At Walter Reed site, officials push for a town center

By Jonathan O'Connell,October 14, 2012
  • A look at the campus of the Walter Reed U.S. Army medical center from inside the pavillion of the rosegarden.
A look at the campus of the Walter Reed U.S. Army medical center from inside… (Astrid Riecken/FOR THE…)

It has been more than a year since patients walked down the ramp from the massive concrete hospital, wheelchairs rolled along the paved paths that crisscross the lawns and nurses headed to work stepped off the No. 70 bus at the corner of Georgia Avenue NW and Butternut Street NW.

Walter Reed Army Medical Center closed a year ago, and District planners, Army officials and residents from surrounding neighborhoods have been thinking about how every inch of the campus may be used in the future, from the stately hospital building where President Dwight D. Eisenhower died to the 1,000-space underground parking garage built in the 1970s.

The base’s closure has been painful for businesses along Georgia Avenue NW that fed and supplied those frequenting Walter Reed, but the city has proposed a town center development in the hospital’s stead, and a number of affordable-housing builders and schools have already claimed portions of the site. By early next year, District officials hope to begin a search for a private development partner.

Walter Reed is surrounded by neighborhoods — Shepherd Park, Brightwood and Takoma — whose residents typically have to leave the city to shop.

“The residents there have been craving retail along Georgia Avenue for years,” said Ernest D. Jarvis, a senior vice president at First Potomac Realty Trust. The son of former D.C. council member Charlene Drew Jarvis, he grew up in nearby Colonial Village.

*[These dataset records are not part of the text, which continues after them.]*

reductive acetyl coenzyme A pathway I (homoacetogenic bacteria)

Organisms with evidence: Acetitomaculum ruminis, Acetobacterium carbinolicum, Acetobacterium woodii, Blautia producta, Clostridium formicaceticum, Eubacterium limosum, Methanothermobacter thermautotrophicus, Moorella thermoacetica, Moorella thermoautotrophica, Sporomusa malonica, Sporomusa termitida, Syntrophococcus sucromutans, [Butyribacterium] methylotrophicum
Source: MetaCyc

Steps:
1. CO2 + NADPH <=> formate + NADP+ (EC 1.17.1.10; FORMATE-DEHYDROGENASE-NADP+-RXN)
   enzyme: NADP-dependent formate dehydrogenase [Moorella thermoacetica], encoded by fdhA (P77908) + fdhB (P77907); cofactors: bis(guanylyl tungstenpterin) cofactor, selenide; activated by an iron-sulfur cluster (allosteric)
2. a tetrahydrofolate + ATP + formate => an N10-formyltetrahydrofolate + ADP + phosphate (EC 6.3.4.3; FORMATETHFLIG-RXN)
   enzyme: formate--tetrahydrofolate ligase [Clostridium cylindrosporum], encoded by fhs (Q07064); activated by K+ (allosteric), ammonium (allosteric); inhibited by phosphate
   enzyme: formyltetrahydrofolate synthetase [Moorella thermoacetica], encoded by ftfL (P21164)
   enzyme: formyltetrahydrofolate synthetase [Homo sapiens], encoded by MTHFD1 (P11586)
   enzyme: formate-tetrahydrofolate ligase [Methylobacterium extorquens], encoded by ftfL (MexAM1_META1p0329)
   enzyme: formyltetrahydrofolate synthetase [Arabidopsis thaliana], encoded by THFS
   enzyme: formyltetrahydrofolate synthetase [Spinacia oleracea], encoded by SFS1
3. an N10-formyltetrahydrofolate + H+ <=> a 5,10-methenyltetrahydrofolate + H2O (EC 3.5.4.9; METHENYLTHFCYCLOHYDRO-RXN)
   enzyme: methenyltetrahydrofolate cyclohydrolase [Escherichia coli], encoded by folD (b0529); inhibited by 10-formyl-tetrahydrofolate mono-L-glutamate (competitive); located in cytosol
   enzyme: methenyltetrahydrofolate cyclohydrolase [Moorella thermoacetica], encoded by folD (Moth_1516)
   enzyme: methenyltetrahydrofolate cyclohydrolase [Homo sapiens], encoded by MTHFD2 (P13995); located in mitochondrion
   enzyme: methenyl tetrahydrofolate cyclohydrolase [Methylobacterium extorquens], encoded by fchA (MexAM1_META1p1729)
   enzyme: 5,10-methenyl-tetrahydropteroyl-[γ-Glu] 5-hydrolase (decyclizing), gene not recorded (protein CYC subunits); inhibited by 7,8-dihydrofolate monoglutamate (competitive)
   enzyme: methenyl tetrahydrofolate cyclohydrolase, gene not recorded (protein FolD)
   enzyme: methenyltetrahydrofolate cyclohydrolase [Bacillus methanolicus], encoded by folD (I3EAB7)
   enzyme: methenyltetrahydrofolate cyclohydrolase [Homo sapiens], encoded by MTHFD1 (P11586)
   enzyme: methenyltetrahydrofolate cyclohydrolase [Mycoplasma pneumoniae], encoded by folD (MPN_017)
   enzyme: 5,10-methenyltetrahydrofolate 5-hydrolase (decyclizing), gene not recorded (protein CYC subunits)
   enzyme: methenyltetrahydrofolate cyclohydrolase, encoded by folD
   enzyme: methenyltetrahydrofolate cyclohydrolase [Pisum sativum], encoded by AF030516; located in cytosol
4. a 5,10-methenyltetrahydrofolate + NADPH <=> a 5,10-methylenetetrahydrofolate + NADP+ (EC 1.5.1.5; METHYLENETHFDEHYDROG-NADP-RXN)
   enzyme: NADP-dependent methylenetetrahydrofolate dehydrogenase, gene not recorded (protein FolD)
   enzyme: methylenetetrahydrofolate dehydrogenase [Homo sapiens], encoded by MTHFD1 (P11586)
   enzyme: NADP+-dependent methylenetetrahydrofolate dehydrogenase [Moorella thermoacetica], encoded by folD (Moth_1516); inhibited by NAD+ (competitive)
   enzyme: methylenetetrahydrofolate dehydrogenase [Bacillus methanolicus], encoded by folD (I3EAB7)
   enzyme: methylenetetrahydrofolate dehydrogenase [Escherichia coli], encoded by folD (b0529); inhibited by 10-formyl-tetrahydrofolate mono-L-glutamate, ATP (competitive), tris, GTP, IMP, 2-mercaptoethanol; located in cytosol
   enzyme: methylenetetrahydrofolate dehydrogenase, gene not recorded (protein methylenetetrahydrofolate dehydrogenase subunit); inhibited by ATP
   enzyme: methylenetetrahydrofolate dehydrogenase [Mycoplasma pneumoniae], encoded by folD (MPN_017)
   enzyme: NADP-dependent methylene tetrahydrofolate dehydrogenase [Methylobacterium extorquens], encoded by mtdA (MexAM1_META1p1728)
   enzyme: 5,10-methylenetetrahydrofolate:NADP+ oxidoreductase, gene not recorded (protein CYC subunits)
   enzyme: methylenetetrahydrofolate dehydrogenase, encoded by folD
   enzyme: methylenetetrahydrofolate dehydrogenase [Pisum sativum], encoded by AF030516; located in cytosol
5. a 5,10-methylenetetrahydrofolate + 2 oxidized ferredoxin [iron-sulfur] cluster + 2 NADH <=> a 5-methyltetrahydrofolate + 2 NAD+ + 2 reduced ferredoxin [iron-sulfur] cluster (EC 1.5.1.M4; RXN-21797)
   enzyme: methylene tetrahydrofolate reductase (bifurcating), gene not recorded
6. a 5,10-methylenetetrahydrofolate + NADH + H+ => a 5-methyltetrahydrofolate + NAD+ (EC 1.5.1.54; RXN-22438)
   enzyme: methylene tetrahydrofolate reductase [Moorella thermoacetica], encoded by metF (Q2RJ84) + metV (Q2RJ83) + mvhD (Q2RJ82) + hdrA (Q2RJ81) + hdrB (Q2RJ80) + hdrC (Q2RJ79); cofactors: a [2Fe-2S] iron-sulfur cluster, a [4Fe-4S] iron-sulfur cluster, FAD, FMN
   enzyme: 5,10-methylenetetrahydrofolate reductase, gene not recorded (protein 5.,10-methenyltetrahydrofolate reductase subunit); cofactors: FAD
   follows step 4
7. a 5,10-methylenetetrahydrofolate + 2 reduced ferredoxin [iron-sulfur] cluster + 2 H+ => a 5-methyltetrahydrofolate + 2 oxidized ferredoxin [iron-sulfur] cluster (EC 1.5.7.1; RXN-5061)
   enzyme: methylenetetrahydrofolate reductase, gene not recorded (protein methylenetetrahydrofolate reductase (ferredoxin) α subunit + methylenetetrahydrofolate reductase (ferredoxin) β subunit); cofactors: an iron-sulfur cluster, Zn2+, FAD
   follows step 4
8. a [Co(I) corrinoid Fe-S protein] + a 5-methyltetrahydrofolate + H+ => a [methyl-Co(III) corrinoid Fe-S protein] + a tetrahydrofolate (EC 2.1.1.258; METHCOCLTH-RXN)
   enzyme: methyltetrahydrofolate:corrinoid/iron-sulfur protein methyltransferase [Moorella thermoacetica], encoded by acsE (Q46389); cofactors: thiamine diphosphate
   follows step 5, 6
9. CO2 + 2 reduced ferredoxin [iron-sulfur] cluster + 2 H+ <=> carbon monoxide + H2O + 2 oxidized ferredoxin [iron-sulfur] cluster (EC 1.2.7.4; 1.2.7.4-RXN)
   enzyme: carbon-monoxide dehydrogenase [Methanosarcina thermophila], encoded by cdhA1 (Q08368) + cdhB1 (P72020); cofactors: a [4Fe-4S] iron-sulfur cluster, Ni2+, Zn2+; inhibited by hydrogen cyanide
   enzyme: carbon-monoxide dehydrogenase [Rhodospirillum rubrum], encoded by cooS (P31896) + cooF (P31894); cofactors: C-cluster, a [4Fe-4S] iron-sulfur cluster; inhibited by oxygen
   enzyme: carbon monoxide dehydrogenase (ferredoxin) [Moorella thermoacetica], encoded by acsA (P27989); cofactors: a [4Fe-4S] iron-sulfur cluster, C-cluster
10. carbon monoxide + a [methyl-Co(III) corrinoid Fe-S protein] + coenzyme A <=> acetyl-CoA + a [Co(I) corrinoid Fe-S protein] + H+ (EC 2.3.1.169; ACETYLSYNCLTH-RXN)
   enzyme: acetyl-CoA decarbonylase [Methanosarcina thermophila], encoded by cdhC1 (P72021)
   enzyme: CO-methylating acetyl-CoA synthase [Moorella thermoacetica], encoded by acsB (P27988); cofactors: A-cluster
   follows step 8

Genes (26): fdhA, fdhB, fhs, ftfL, MTHFD1, THFS, SFS1, folD, MTHFD2, fchA, AF030516, mtdA, metF, metV, mvhD, hdrA, hdrB, hdrC, acsE, cdhA1, cdhB1, cooS, cooF, acsA, cdhC1, acsB

Identifier: CODH-PWY
Synonyms: Wood pathway; acetate synthesis; acetyl-CoA pathway; carbon monoxide dehydrogenase pathway; carbon fixation; CO2 fixation; Ljungdahl-Wood pathway; Wood-Ljungdahl pathway; reductive acetyl CoA pathway
Pathway class: Autotrophic CO2 Fixation
Part of: Methanobacterium thermoautotrophicum biosynthetic metabolism
Linked pathways: acetyl-CoA -> acetate and ATP formation from acetyl-CoA I
Expected taxonomic range: Archaea; Bacteria
Key reactions: carbon monoxide dehydrogenase (ferredoxin); NADP-dependent formate dehydrogenase
References: PMID 22800682, 6381490, 7747932, 2094291, 3096193, 25002540, 6840273

Summary:
This pathway describes autotrophic production of acetyl-CoA from two CO2 molecules. The pathway has been documented in several types of organisms, including homoacetogenic bacteria and methanogenic archaea [PMID 6840273]. Homoacetogenic bacteria are strict anaerobes that can synthesize acetate from H2 and CO2 [PMID 7747932, 3096193].

Two key enzymes in this pathway activate CO2. One enzyme is NADP-dependent formate dehydrogenase, which reduces CO2 to formate, and the second is carbon monoxide dehydrogenase, which reduces CO2 to carbon monoxide.

The formate formed by NADP-dependent formate dehydrogenase is incorporated into tetrahydropteroyl mono-L-glutamate, and goes through a series of rearrangements resulting in the formation of a methyl group, in the form of N5-methyl-tetrahydropteroyl mono-L-glutamate. This methyl group then reacts with the CO formed by carbon monoxide dehydrogenase, producing acetyl-CoA, which is then used for carbohydrate synthesis in methanogens (see gluconeogenesis II (Methanobacterium thermoautotrophicum)) or converted to acetate in acetogenic bacteria (see Acetate Formation).

The pathway ends with the formation of acetate from acetyl-CoA via acetyl phosphate in an ATP-generating reaction (see acetate formation from acetyl-CoA I). Since all of the ATP that is formed by EC 2.7.2.1, acetate kinase is consumed by EC 6.3.4.3, formate—tetrahydrofolate ligase, growth with H2 and CO2 is only possible if the pathway is coupled to electron-transport phosphorylation. Of the redox reactions involved only the reduction of 5,10-methylenetetrahydropteroyl mono-L-glutamate to N5-methyl-tetrahydropteroyl mono-L-glutamate (E0' = -200 mV) [Wohlfarth91] with H2 (E0' = -414 mV) is exergonic enough to be coupled with energy conservation [PMID 2094291, 22800682].

In Clostridium formicaceticum the MetVF proteins interact with ferredoxin [PMID 6381490]. Cell extracts of Acetobacterium woodii show methylene-H4F reductase activity with NADH [Buchenau01], and the metFV genes that encode methylene-H4F reductase in that organism are clustered with rnfC2 gene, which encodes an NADH dehydrogenase. In Moorella thermoacetica the MetVF proteins form a complex with HdrCBA and MvhD proteins, suggesting some sort of electron bifurcation [PMID 25002540]. Thus, it seems that different acetogens, although all of them use the Wood-Ljungdahl pathway of CO2 reduction to acetic acid, have evolved different ways to directly or indirectly conserve the energy associated with methylene-H4F reduction [PMID 25002540].

This pathway operates in the opposite direction in sulfate reducing bacteria, where electrons originating from organic molecules are shuttled via acetyl-CoA to NADH, oxidizing acetyl-CoA to CO2 [Rabus06].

With Walter Reed vacated, Jarvis said, “This is the time that the neighbors can have, in the future, a thoughtful mixed-use project.”

Some elements decided

The Department of Housing and Urban Development is reviewing the plans and a D.C. Council committee is scheduled to consider them Oct. 16, but some of what will be built at Walter Reed has already been decided. The State Department wants to build a row of embassies for more than 20 nations, similar to the International Chancery Center at Connecticut Avenue and Van Ness Street NW, on 43.5 acres it plans to acquire on the west end of the campus.

Uses for the remaining 66.6 acres have been identified through a public engagement and selection process managed by the project’s Local Redevelopment Authority since the campus was pegged for closure by the Pentagon in 2005.

Two nonprofit organizations, So Others Might Eat and Help USA, plan to provide up to 115 homes for the homeless on the southern end, while two schools, Washington Yu Ying Public Charter School and Latin American Montessori Bilingual Public Charter School, want to open facilities near 16th Street NW. Howard University — which asked for a majority of the campus as a place to relocate its medical offices and clinical research facilities — plans to open an ambulatory care unit in two buildings on the eastern end near Georgia Avenue NW.

That’s where things stand today. To deliver enough retail to satisfy existing residents and stem the flight of sales tax dollars to the suburbs, Mayor Vincent C. Gray’s economic development team has mapped out a town square development totaling 3.1 million square feet of development, more than 550,000 square feet of it in existing historic buildings, plus 14 acres of open space.

The vision calls for tearing down the mammoth, 2.6 million-square-foot Brutalist concrete hospital that was completed in 1977 and using its underground parking garage to attract big name retailers to a town center between 13th and 14th streets, south of Elder Street and north of Dahlia Street. Between Fern and Elder streets, 90 town homes would be built.

Wegmans, the Rochester, N.Y.-based grocery chain, has considered the location, and a who’s who of big name retailers toured the site with District officials last year, including Costco, Giant, Harris Teeter, Home Depot, Kohl’s, Safeway and Whole Foods.

In the original brick hospital building, which first opened in 1909, the District hopes to attract a user in need of a campus-like atmosphere. The entire campus may be named its own historic district, and the original hospital’s structure, parts of its interior, and a garish blue fountain out front may all fall under historical protection.

“That’s got a great potential for attracting an anchor that could be corporate, cultural or educational,” said Susana Arissó, senior planner and designer at Perkins and Will, the planning firm the District hired for Walter Reed.

Voicing their interest

Although the District has not yet begun seeking a master developer, real estate firms, retailers and universities and colleges have already begun voicing their interest. Herb Miller, who has developed more than 20 million square feet, said he is considering a bid for the property that would propose reusing the campus as a center for commercialization of research.